The invention has the technical effects and advantages that:
the intelligent warehouse area dividing module is used for dividing areas of the warehouse map in a plane gridding dividing mode to obtain the gridding grid map, simplifying the warehouse environment, enabling the path planning of the transport vehicle to be efficient, realizing the motion scheduling of the transport vehicle based on a first-come first-serve scheduling algorithm through an intelligent warehouse first-serve scheduling method module, completing the transportation function, reducing the dependence on manpower, enabling the warehouse to keep a long-time efficient running state, improving the working efficiency, planning the running track of the transport vehicle which reaches the end point and meets the direction requirement rapidly through an intelligent warehouse Dijkstra algorithm module based on the Dijkstra algorithm, guiding the transport vehicle to run according to the planned route, realizing the co-cooperation of the transport vehicles, and moving and sorting the transport vehicle efficiently and rapidly on the basis of safety protection, improving the working efficiency of warehouse management, and realizing the intelligent warehouse.
Drawings
Fig. 1 is a block diagram of a system architecture of the present invention.
Fig. 2 is a flow chart of the method of the present invention.

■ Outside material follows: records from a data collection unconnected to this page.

Biosynthesis of nucleotide sugars - Actinomyces radicidentis
KEGG pathway ard01250
Organism: Actinomyces radicidentis (Prokaryotes > Bacteria > Actinomycetota > Actinomyces)
Class: Pathway map

UDP-Glc biosynthesis, Glc => UDP-Glc (module M00549, complete in this genome)
1. alpha-D-Glucose => alpha-D-Glucose 6-phosphate. ATP + alpha-D-Glucose <=> ADP + alpha-D-Glucose 6-phosphate (R01786, EC 2.7.1.2). Catalysed by glucokinase: AXF14_00150, AXF14_04440. Alternatively: Polyphosphate + alpha-D-Glucose <=> Polyphosphate + alpha-D-Glucose 6-phosphate (R02189, EC 2.7.1.63). Catalysed by polyphosphate glucokinase: AXF14_07330, AXF14_12125.
2. alpha-D-Glucose 6-phosphate => D-Glucose 1-phosphate. D-Glucose 1-phosphate <=> alpha-D-Glucose 6-phosphate (R00959, EC 5.4.2.2). Catalysed by phosphoglucomutase: AXF14_04230.
3. D-Glucose 1-phosphate => UDP-glucose. UTP + D-Glucose 1-phosphate <=> Diphosphate + UDP-glucose (R00289, EC 2.7.7.9). Catalysed by UTP--glucose-1-phosphate uridylyltransferase: AXF14_11055.

dTDP-L-Rha biosynthesis, Glc-1P => dTDP-L-Rha (module M00793, complete in this genome)
1. D-Glucose 1-phosphate => dTDP-glucose. dTTP + D-Glucose 1-phosphate <=> Diphosphate + dTDP-glucose (R02328, EC 2.7.7.24). Catalysed by glucose-1-phosphate thymidylyltransferase: AXF14_01535.
2. dTDP-glucose => dTDP-4-oxo-6-deoxy-D-glucose. dTDP-glucose <=> dTDP-4-oxo-6-deoxy-D-glucose + H2O (R06513, EC 4.2.1.46). Catalysed by dTDP-glucose 4,6-dehydratase: AXF14_01650.
3. dTDP-4-oxo-6-deoxy-D-glucose <=> dTDP-4-dehydro-beta-L-rhamnose (R06514, EC 5.1.3.13). Catalysed by dTDP-4-dehydrorhamnose 3,5-epimerase/reductase: AXF14_01595.
4. dTDP-4-dehydro-beta-L-rhamnose => dTDP-L-rhamnose. dTDP-L-rhamnose + NADP+ <=> dTDP-4-dehydro-beta-L-rhamnose + NADPH + H+ (R02777, EC 1.1.1.133). Catalysed by dTDP-4-dehydrorhamnose 3,5-epimerase/reductase: AXF14_01595.

UDP-GlcNAc biosynthesis, prokaryotes, Fru-6P => UDP-GlcNAc (module M00909, complete in this genome)
1. D-Fructose 6-phosphate => D-Glucosamine 6-phosphate. L-Glutamine + D-Fructose 6-phosphate <=> L-Glutamate + D-Glucosamine 6-phosphate (R00768, EC 2.6.1.16). Catalysed by glutamine---fructose-6-phosphate transaminase (isomerizing): AXF14_07360.
2. D-Glucosamine 6-phosphate => alpha-D-Glucosamine 1-phosphate. alpha-D-Glucosamine 1-phosphate <=> D-Glucosamine 6-phosphate (R02060, EC 5.4.2.10). Catalysed by phosphoglucosamine mutase: AXF14_07350.
3. alpha-D-Glucosamine 1-phosphate => N-Acetyl-alpha-D-glucosamine 1-phosphate. Acetyl-CoA + alpha-D-Glucosamine 1-phosphate <=> CoA + N-Acetyl-alpha-D-glucosamine 1-phosphate (R05332, EC 2.3.1.157). Catalysed by bifunctional UDP-N-acetylglucosamine pyrophosphorylase / glucosamine-1-phosphate N-acetyltransferase: AXF14_02975.
4. N-Acetyl-alpha-D-glucosamine 1-phosphate => UDP-N-acetyl-alpha-D-glucosamine. UTP + N-Acetyl-alpha-D-glucosamine 1-phosphate <=> Diphosphate + UDP-N-acetyl-alpha-D-glucosamine (R00416, EC 2.7.7.23). Catalysed by bifunctional UDP-N-acetylglucosamine pyrophosphorylase / glucosamine-1-phosphate N-acetyltransferase: AXF14_02975.

GDP-Man biosynthesis, Fru-6P => GDP-Man (module M01000, complete in this genome)
1. D-Fructose 6-phosphate <=> D-Mannose 6-phosphate. D-Mannose 6-phosphate <=> D-Fructose 6-phosphate (R00772, EC 5.3.1.8). Catalysed by mannose-6-phosphate isomerase: AXF14_01530.
2. D-Mannose 6-phosphate <=> D-Mannose 1-phosphate (R01818, EC 5.4.2.8). Catalysed by phosphomannomutase: AXF14_07980.
3. D-Mannose 1-phosphate => GDP-mannose. GTP + D-Mannose 1-phosphate <=> Diphosphate + GDP-mannose (R00885, EC 2.7.7.13). Catalysed by mannose-1-phosphate guanylyltransferase: AXF14_07910.

Further reactions
- UDP-N-acetyl-alpha-D-glucosamine => UDP-N-acetyl-3-(1-carboxyvinyl)-D-glucosamine. Phosphoenolpyruvate + UDP-N-acetyl-alpha-D-glucosamine <=> UDP-N-acetyl-3-(1-carboxyvinyl)-D-glucosamine + Orthophosphate (R00660, EC 2.5.1.7). Catalysed by UDP-N-acetylglucosamine 1-carboxyvinyltransferase: AXF14_12540.
- UDP-2-acetamido-3-amino-2,3-dideoxy-alpha-D-glucuronate => UDP-2,3-diacetamido-2,3-dideoxy-alpha-D-glucuronate. Acetyl-CoA + UDP-2-acetamido-3-amino-2,3-dideoxy-alpha-D-glucuronate <=> CoA + UDP-2,3-diacetamido-2,3-dideoxy-alpha-D-glucuronate (R10100, EC 2.3.1.201). Catalysed by UDP-2-acetamido-3-amino-2,3-dideoxy-glucuronate N-acetyltransferase: AXF14_01725.
- UDP-glucose => UDP-glucuronate. UDP-glucose + H2O + 2 NAD+ <=> UDP-glucuronate + 2 NADH + 2 H+ (R00286, EC 1.1.1.22). Catalysed by UDPglucose 6-dehydrogenase: AXF14_00345.
- alpha-D-Galactose => alpha-D-Galactose 1-phosphate. ATP + alpha-D-Galactose <=> ADP + alpha-D-Galactose 1-phosphate (R01092, EC 2.7.1.6). Catalysed by galactokinase: AXF14_07875.
- UDP-N-acetyl-alpha-D-glucosamine <=> UDP-N-acetyl-D-mannosamine (R00420, EC 5.1.3.14). Catalysed by UDP-N-acetylglucosamine 2-epimerase (non-hydrolysing): AXF14_01695.
- UDP-glucose <=> UDP-alpha-D-galactose (R00291, EC 5.1.3.2). Catalysed by UDP-glucose 4-epimerase: AXF14_01755.
- D-Glucose 1-phosphate => ADP-glucose. ATP + D-Glucose 1-phosphate <=> Diphosphate + ADP-glucose (R00948, EC 2.7.7.27). Catalysed by glucose-1-phosphate adenylyltransferase: AXF14_11665.
- alpha-D-Glucose 6-phosphate <=> D-Fructose 6-phosphate (R13199, EC 5.3.1.9). Catalysed by glucose-6-phosphate isomerase: AXF14_10920.
- D-Fructose => D-Fructose 6-phosphate. ATP + D-Fructose <=> ADP + D-Fructose 6-phosphate (R00760, EC 2.7.1.4). Catalysed by fructokinase: AXF14_02700.

Modules complete in this genome
- UDP-Glc biosynthesis, Glc => UDP-Glc (M00549)
- dTDP-L-Rha biosynthesis, Glc-1P => dTDP-L-Rha (M00793)
- UDP-GlcNAc biosynthesis, prokaryotes, Fru-6P => UDP-GlcNAc (M00909)
- GDP-Man biosynthesis, Fru-6P => GDP-Man (M01000)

Fig. 3 is a flowchart of the algorithm of the present invention.
Detailed Description
The following description of the embodiments of the present invention will be made clearly and completely with reference to the accompanying drawings, in which it is apparent that the embodiments described are only some embodiments of the present invention, but not all embodiments. All other embodiments, which can be made by those skilled in the art based on the embodiments of the invention without making any inventive effort, are intended to be within the scope of the invention.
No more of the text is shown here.